=== Input for this task ===
PRKD1 (protein kinase D1)
Homo sapiens, KEA3, PhosphoSitePlus 2021 library

Content: substrates from PhosphoSitePlus

Substrates (48):
- ARFIP1 (ARF interacting protein 1)
- CTNNB1 (catenin beta 1)
- TCAP (titin-cap)
- KCNH2 (potassium voltage-gated channel subfamily H member 2)
- PTRH2 (peptidyl-tRNA hydrolase 2)
- SPHK2 (sphingosine kinase 2)
- KAT7 (lysine acetyltransferase 7)
- RTKN (rhotekin)
- SACK1G (scaffolding CK1 anchoring protein G)
- MBP (myelin basic protein)
- CFL1 (cofilin 1)
- HDAC7 (histone deacetylase 7)
- AKT1 (AKT serine/threonine kinase 1)
- PI4KB (phosphatidylinositol 4-kinase beta)
- TFAP2A (transcription factor AP-2 alpha)
- OSBP (oxysterol binding protein)
- BAD (BCL2 associated agonist of cell death)
- CACNA1C (calcium voltage-gated channel subunit alpha1 C)
- MYBPC3 (myosin binding protein C3)
- CREB1 (cAMP responsive element binding protein 1)
- DNM1L (dynamin 1L)
- VASP (vasodilator stimulated phosphoprotein)
- TLR5 (toll like receptor 5)
- AP2B1 (adaptor related protein complex 2 subunit beta 1)
- SSH1 (slingshot protein phosphatase 1)
- ITGB4 (integrin subunit beta 4)
- RIN1 (Ras and Rab interactor 1)
- TLR4 (toll like receptor 4)
- MARK2 (microtubule affinity regulating kinase 2)
- RABEP1 (rabaptin, RAB GTPase binding effector protein 1)
- MAP4K1 (mitogen-activated protein kinase kinase kinase kinase 1)
- PAK4 (p21 (RAC1) activated kinase 4)
- ATP7B (ATPase copper transporting beta)
- PIK3R1 (phosphoinositide-3-kinase regulatory subunit 1)
- HSPB6 (heat shock protein family B (small) member 6)
- HDAC5 (histone deacetylase 5)
- JUN (Jun proto-oncogene, AP-1 transcription factor subunit)
- REM1 (RRAD and GEM like GTPase 1)
- PPP1R14A (protein phosphatase 1 regulatory inhibitor subunit 14A)
- HSPB1 (heat shock protein family B (small) member 1)
- MAP3K5 (mitogen-activated protein kinase kinase kinase 5)
- DLC1 (DLC1 Rho GTPase activating protein)
- CTTN (cortactin)
- PIP5K1C (phosphatidylinositol-4-phosphate 5-kinase type 1 gamma)
- PIP4K2A (phosphatidylinositol-5-phosphate 4-kinase type 2 alpha)
- CERT1 (ceramide transporter 1)
- SNAI1 (snail family transcriptional repressor 1)
- PRKD1 (protein kinase D1)
# Hyperbiliverdinemia

Organism: Rattus norvegicus
Source: Rat Genome Database disease ontology annotations
Evidence codes: ISO sequence orthology

Genes annotated directly (1):
- Blvra (biliverdin reductase A): ISO from OMIM; ISO from ClinVar PMID:25741868

Identifier: DOID:9008068
Synonyms: BLVRA-RELATED CONDITION; GREEN JAUNDICE; HBLVD
Parent terms: is a Jaundice
SF3A3
Homo sapiens, miEAA, NPInter mature

microRNAs (5):
hsa-miR-300, hsa-miR-186-3p, hsa-miR-615-3p, hsa-miR-129-5p, hsa-miR-381-3p
# neurodevelopmental disorder with microcephaly, cortical malformations, and spasticity

Organism: Rattus norvegicus
Source: Alliance of Genome Resources disease annotations
Evidence codes: IEA electronic annotation

An autosomal recessive intellectual developmental disorder characterized by developmental delay, microcephaly, impaired speech and ambulation, epilepsy, and cortical malformations, with a relatively wide spectrum of severity ranging from early death to intellectual disability with mild motor impairment, that has material basis in homozygous or compound heterozygous mutation in the TMX2 gene on chromosome 11q12.

Associated genes (1):
- Tmx2 (thioredoxin-related transmembrane protein 2): implicated via orthology, IEA based on TMX2 (Hsa)

Identifier: DOID:0070832
Synonyms: NEDMCMS; VANDERVORE-SCHOT SYNDROME
Parent terms: is a autosomal recessive intellectual developmental disorder; is a microcephaly; is a Muscle Spasticity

=== Task item ===
In the data above, which lines lie between the line with "- OSBP (oxysterol binding protein)" and the line with "# neurodevelopmental disorder", inclusive? Print those lines exactly and nothing else.

=== Solution for this task ===
- OSBP (oxysterol binding protein)
- BAD (BCL2 associated agonist of cell death)
- CACNA1C (calcium voltage-gated channel subunit alpha1 C)
- MYBPC3 (myosin binding protein C3)
- CREB1 (cAMP responsive element binding protein 1)
- DNM1L (dynamin 1L)
- VASP (vasodilator stimulated phosphoprotein)
- TLR5 (toll like receptor 5)
- AP2B1 (adaptor related protein complex 2 subunit beta 1)
- SSH1 (slingshot protein phosphatase 1)
- ITGB4 (integrin subunit beta 4)
- RIN1 (Ras and Rab interactor 1)
- TLR4 (toll like receptor 4)
- MARK2 (microtubule affinity regulating kinase 2)
- RABEP1 (rabaptin, RAB GTPase binding effector protein 1)
- MAP4K1 (mitogen-activated protein kinase kinase kinase kinase 1)
- PAK4 (p21 (RAC1) activated kinase 4)
- ATP7B (ATPase copper transporting beta)
- PIK3R1 (phosphoinositide-3-kinase regulatory subunit 1)
- HSPB6 (heat shock protein family B (small) member 6)
- HDAC5 (histone deacetylase 5)
- JUN (Jun proto-oncogene, AP-1 transcription factor subunit)
- REM1 (RRAD and GEM like GTPase 1)
- PPP1R14A (protein phosphatase 1 regulatory inhibitor subunit 14A)
- HSPB1 (heat shock protein family B (small) member 1)
- MAP3K5 (mitogen-activated protein kinase kinase kinase 5)
- DLC1 (DLC1 Rho GTPase activating protein)
- CTTN (cortactin)
- PIP5K1C (phosphatidylinositol-4-phosphate 5-kinase type 1 gamma)
- PIP4K2A (phosphatidylinositol-5-phosphate 4-kinase type 2 alpha)
- CERT1 (ceramide transporter 1)
- SNAI1 (snail family transcriptional repressor 1)
- PRKD1 (protein kinase D1)
# Hyperbiliverdinemia

Organism: Rattus norvegicus
Source: Rat Genome Database disease ontology annotations
Evidence codes: ISO sequence orthology

Genes annotated directly (1):
- Blvra (biliverdin reductase A): ISO from OMIM; ISO from ClinVar PMID:25741868

Identifier: DOID:9008068
Synonyms: BLVRA-RELATED CONDITION; GREEN JAUNDICE; HBLVD
Parent terms: is a Jaundice
SF3A3
Homo sapiens, miEAA, NPInter mature

microRNAs (5):
hsa-miR-300, hsa-miR-186-3p, hsa-miR-615-3p, hsa-miR-129-5p, hsa-miR-381-3p
# neurodevelopmental disorder with microcephaly, cortical malformations, and spasticity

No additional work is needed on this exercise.